# [Excerpted records]
Alternate Carbon Metabolism in Marivirga tractuosa DSM 4126
Subsystem of EMBL GEMs Marivirga tractuosa DSM 4126, a genome-scale metabolic model of Marivirga tractuosa DSM 4126. It holds 61 reactions and 41 genes.
The model file names no subsystems; reactions are grouped by the subsystem or pathway that their identifiers have in BiGG, VMH, KEGG or MetaCyc.

- (S)-Propane-1,2-diol [extracellular space] <=> (S)-Propane-1,2-diol [cytosol]. S-Propane-1,2-diol facilitated transport, no gene assigned.
- H+ + L-Lactaldehyde + NADH <=> (S)-Propane-1,2-diol + NAD+ in the cytosol. Lacaldehyde reductase (S-propane-1,2-diol forming) (EC 1.1.1.77), encoded by WP_013454352.1.
- D-Ribulose 5-phosphate <=> D-Arabinose 5-phosphate in the cytosol. Arabinose-5-phosphate isomerase (EC 5.3.1.13), encoded by WP_013452888.1.
- N-acetylmuramate 6-phosphate + H2O => N-Acetyl-D-glucosamine 6-phosphate + D-Lactate in the cytosol. N-acetylmuramate 6-phosphate hydrolase (EC 4.2.1.126), encoded by WP_013454167.1.
- N-Acetylneuraminate => N-Acetyl-D-mannosamine + Pyruvate in the cytosol. N-Acetylneuraminate lyase (EC 4.1.3.3), no gene assigned.
- H2O + NADP+ + Propanal => 2 H+ + NADPH + Propionate (n-C3:0) in the cytosol. Aldehyde dehydrogenase (propanal, NADP), encoded by WP_013453104.1.
- ATP + CoA + Propionate (n-C3:0) => ADP + Phosphate + Propanoyl-CoA in the cytosol. Acetate-CoA ligase (ADP-forming) (EC 6.2.1.13), encoded by WP_013454051.1.
- 2-Oxobutanoate + CoA + Ferredoxin (oxidized form 4:2) <=> CO2 + H+ + Propanoyl-CoA + Ferredoxin (reduced form 4:2) in the cytosol. Pyruvate synthase, no gene assigned.
- 4-Methyl-2-oxopentanoate + CoA + Ferredoxin (oxidized form 4:2) <=> CO2 + H+ + Isovaleryl-CoA + Ferredoxin (reduced form 4:2) in the cytosol. 4-methyl-2-oxopentaoate dehydrogenase (ferredoxin), no gene assigned.
- (S)-3-Methyl-2-oxopentanoate + CoA + Ferredoxin (oxidized form 4:2) <=> CO2 + H+ + 2-Methylbutanoyl-CoA + Ferredoxin (reduced form 4:2) in the cytosol. 3-methyl-2-oxopentanoate dehydrogenase (ferredoxin), no gene assigned.
- Succinyl-CoA + 3-Methylbutanoic acid <=> Succinate + Isovaleryl-CoA in the cytosol. 3-oxoacid CoA-transferase (Succinyl-CoA: 3-methylbutanoate), encoded by WP_013454642.1.
- D Arabinose <=> D-Ribulose in the cytosol. L-fucose isomerase (EC 5.3.1.3), encoded by WP_013454421.1.
- Cytidine + H2O => Cytosine + D-Ribose in the cytosol. Cytidine hydrolase (EC 3.2.2.8), encoded by WP_013453424.1.
- ATP + D-Ribose => ADP + H+ + Alpha-D-Ribose 5-phosphate in the cytosol. Ribokinase (EC 2.7.1.15), encoded by WP_013455397.1.
- ATP + Deoxyribose => 2-Deoxy-D-ribose 5-phosphate + ADP + H+ in the cytosol. Deoxyribokinase (EC 2.7.1.15), encoded by WP_013455397.1.
- 2-Deoxy-D-ribose 5-phosphate => Acetaldehyde + Glyceraldehyde 3-phosphate in the cytosol. Deoxyribose-phosphate aldolase (EC 4.1.2.4), encoded by WP_013453552.1.
- Acetaldehyde + H2O + NAD+ => Acetate + 2 H+ + NADH in the cytosol. Aldehyde dehydrogenase (acetaldehyde, NAD) (EC 1.2.1.5), encoded by WP_013453104.1 or WP_013454352.1 or WP_013454564.1.
- Acetaldehyde + H2O + NADP+ => Acetate + 2 H+ + NADPH in the cytosol. Aldehyde dehydrogenase (acetaldehyde, NADP) (EC 1.2.1.5), encoded by WP_013453104.1.
- D-Tagatose 1,6-biphosphate <=> Dihydroxyacetone phosphate + Glyceraldehyde 3-phosphate in the cytosol. Tagatose-bisphosphate aldolase (EC 4.1.2.40), no gene assigned.
- Glycerol 3-phosphate + NADP+ <=> Dihydroxyacetone phosphate + H+ + NADPH in the cytosol. Glycerol-3-phosphate dehydrogenase (NADP) (EC 1.1.1.94), encoded by WP_013455865.1.
- D-tartrate => H2O + Oxaloacetate in the cytosol. D(-)-tartrate dehydratase (EC 4.2.1.81), encoded by WP_013452822.1.
- H2O + Melibiose => D-Galactose + D-Glucose in the cytosol. A-galactosidase (melibiose) (EC 3.2.1.22), encoded by WP_013455687.1.
- ATP + D-Galactose <=> ADP + Alpha-D-Galactose 1-phosphate + H+ in the cytosol. Galactokinase (EC 2.7.1.6), no gene assigned.
- Alpha-D-Galactose 1-phosphate + UDPglucose <=> D-Glucose 1-phosphate + UDPgalactose in the cytosol. UDPglucose--hexose-1-phosphate uridylyltransferase (EC 2.7.7.12), no gene assigned.
- D-Glucose 1-phosphate <=> D-Glucose 6-phosphate in the cytosol. Phosphoglucomutase (EC 5.4.2.5), encoded by WP_013455022.1 or WP_041650619.1.
- UDPglucose <=> UDPgalactose in the cytosol. UDPglucose 4-epimerase (EC 5.1.3.2), encoded by WP_013453600.1 or WP_013453793.1 or WP_013454207.1 or WP_013455075.1 or WP_013455898.1.
- Galactitol 1-phosphate + NAD+ <=> H+ + NADH + D-Tagatose 6-phosphate in the cytosol. Galactitol-1-phosphate dehydrogenase (EC 1.1.1.251, 1.1.1.), no gene assigned.
- ATP + D-Tagatose 6-phosphate => ADP + H+ + D-Tagatose 1,6-biphosphate in the cytosol. Phosphofructokinase (EC 2.7.1.56), encoded by WP_013453052.1 or WP_013455200.1.
- ATP + Glycerol => ADP + Glycerol 3-phosphate + H+ in the cytosol. Glycerol kinase (EC 2.7.1.30), encoded by WP_013455872.1.
- (3S)-3-Hydroxyadipyl-CoA + NAD+ <=> H+ + NADH + 3-Oxoadipyl-CoA in the cytosol. 3-hydroxyadipyl-CoA dehydrogenase (NAD+) (EC 1.1.1.35), encoded by WP_013454357.1 or WP_013454512.1.
- ATP + D-Mannose => ADP + H+ + D-Mannose 6-phosphate in the cytosol. Hexokinase (D-mannose:ATP) (EC 2.7.1.7), encoded by WP_013452643.1.
- D-Mannose 6-phosphate <=> D-Fructose 6-phosphate in the cytosol. Mannose-6-phosphate isomerase (EC 5.3.1.8), encoded by WP_013454345.1.
- D-Mannose 1-phosphate <=> D-Mannose 6-phosphate in the cytosol. Phosphomannomutase (EC 5.4.2.8), encoded by WP_013452918.1 or WP_013454763.1.
- Hydroxypyruvate <=> 2-Hydroxy-3-oxopropanoate in the cytosol. Hydroxypyruvate isomerase (EC 5.3.1.22), no gene assigned.
- 2-Hydroxy-3-oxopropanoate + H+ + NADH <=> (R)-Glycerate + NAD+ in the cytosol. Tartronate semialdehyde reductase (EC 1.1.1.60), no gene assigned.
- H+ + Hydroxypyruvate + NADH => (R)-Glycerate + NAD+ in the cytosol. Hydroxypyruvate reductase (NADH) (EC 1.1.1.81), encoded by WP_013455309.1 or WP_013455858.1.
- H+ + Hydroxypyruvate + NADPH => (R)-Glycerate + NADP+ in the cytosol. Hydroxypyruvate reductase (NADPH) (EC 1.1.1.81), encoded by WP_013455858.1.
- H2O + Lactose => D-Galactose + D-Glucose in the cytosol. B-galactosidase (EC 3.2.1.23), encoded by WP_013453930.1.
- H2O + Lactose => D-Galactose + D-Glucose in the periplasm. B-galactosidase (EC 3.2.1.23), encoded by WP_013453930.1.
- H2O + L-Lactaldehyde + NAD+ => 2 H+ + L-Lactate + NADH in the cytosol. Lactaldehyde dehydrogenase (EC 1.2.1.22), encoded by WP_013453104.1.
- H2O + Maltoheptaose => D-Glucose + Maltohexaose in the cytosol. Maltodextrin glucosidase (maltoheptaose) (EC 3.2.1.20), encoded by WP_013452301.1 or WP_013455687.1.
- H2O + Maltohexaose => D-Glucose + Maltopentaose in the cytosol. Maltodextrin glucosidase (maltohexaose) (EC 3.2.1.20), encoded by WP_013452301.1 or WP_013455687.1.
- H2O + Maltopentaose => D-Glucose + Maltotetraose in the cytosol. Maltodextrin glucosidase (maltopentaose) (EC 3.2.1.74), encoded by WP_013452301.1 or WP_013455687.1.
- H2O + Maltotetraose => D-Glucose + Maltotriose in the cytosol. Maltodextrin glucosidase (maltotetraose), encoded by WP_013452301.1 or WP_013452891.1 or WP_013455687.1.
- H2O + Maltotriose => D-Glucose + Maltose in the cytosol. Maltodextrin glucosidase (maltotriose) (EC 3.2.1.20), encoded by WP_013452301.1 or WP_013452891.1 or WP_013455687.1.
- Trehalose <=> Maltose in the cytosol. Maltose trehalose isomerase (EC 5.4.99.16), encoded by WP_013454106.1.
- Succinyl-CoA => (S)-Methylmalonyl-CoA in the cytosol. Methylmalonyl-CoA mutase, encoded by WP_013455907.1.
- H+ + (S)-Methylmalonyl-CoA => CO2 + Propanoyl-CoA in the cytosol. Methylmalonyl-CoA decarboxylase (EC 4.1.1.9), no gene assigned.
- (R)-Methylmalonyl-CoA <=> (S)-Methylmalonyl-CoA in the cytosol. Methylmalonyl-CoA epimerase (EC 5.1.99.1), encoded by WP_013453712.1.
- Succinyl-CoA => (R)-Methylmalonyl-CoA in the cytosol. Methylmalonyl-CoA mutase (EC 5.4.99.2), encoded by WP_013455907.1.
- ATP + CoA + Phenylacetic acid => AMP + Phenylacetyl-CoA + Diphosphate in the cytosol. Phenylacetate-CoA ligase (EC 6.2.1.30), encoded by WP_013454782.1.
- H2O + Sucrose => D-Fructose + D-Glucose in the cytosol. Sucrose hydrolyzing enzyme (EC 3.2.1.48), encoded by WP_013452301.1.
- ATP + D-Fructose => ADP + D-Fructose 6-phosphate + H+ in the cytosol. Hexokinase (D-fructose:ATP) (EC 2.7.1.4), encoded by WP_013452643.1.
- H2O + Alpha,alpha'-Trehalose 6-phosphate => D-Glucose 6-phosphate + D-Glucose in the cytosol. Trehalose-6-phosphate hydrolase (EC 3.2.1.93), encoded by WP_013452301.1 or WP_013452891.1 or WP_013454106.1.
- H2O + Trehalose => 2 D-Glucose in the cytosol. Alpha,alpha-trehalase (EC 3.2.1.28), encoded by WP_013452299.1.
- H2O + Trehalose => 2 D-Glucose in the periplasm. Alpha,alpha-trehalase (periplasm) (EC 3.2.1.28), encoded by WP_013452299.1.
- H2O + Uridine => D-Ribose + Uracil in the cytosol. Uridine hydrolase (EC 3.2.2.3), encoded by WP_013453424.1.
- D-Xylose <=> D-Xylulose in the cytosol. Xylose isomerase (EC 5.3.1.5), no gene assigned.
- ATP + D-Xylulose => ADP + H+ + D-Xylulose 5-phosphate in the cytosol. Xylulokinase (EC 2.7.1.17), no gene assigned.
- Formyl-CoA + Oxalate <=> Formate + Oxalyl-CoA in the cytosol. Formyl-CoA Transferase (EC 2.8.3.16), encoded by WP_013455400.1.
- H+ + Oxalyl-CoA => CO2 + Formyl-CoA in the cytosol. Oxalyl-CoA decarboxylase (EC 4.1.1.8), no gene assigned.

Genes: WP_013452888.1, WP_013454051.1, WP_013454167.1, WP_013453104.1, WP_013454352.1, WP_013454564.1, WP_013454421.1, WP_013453424.1, WP_013455397.1, WP_013453552.1, WP_013452822.1, WP_013455400.1, WP_013455865.1, WP_013455687.1, WP_013455872.1, WP_013454357.1, WP_013454512.1, WP_013452643.1, WP_013455309.1, WP_013455858.1, WP_013453930.1, WP_013454345.1, WP_013452301.1, WP_013452891.1, WP_013453712.1, WP_013455907.1, WP_013454106.1, WP_013454642.1, WP_013454782.1, WP_013453052.1, WP_013455200.1, WP_013455022.1, WP_041650619.1, WP_013452918.1, WP_013454763.1, WP_013452299.1, WP_013453600.1, WP_013453793.1, WP_013454207.1, WP_013455075.1, WP_013455898.1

# [Task requirements]
Work through the material above. Then report how many of its lines contain "isomerase", and only that.

# [Result of the task]
6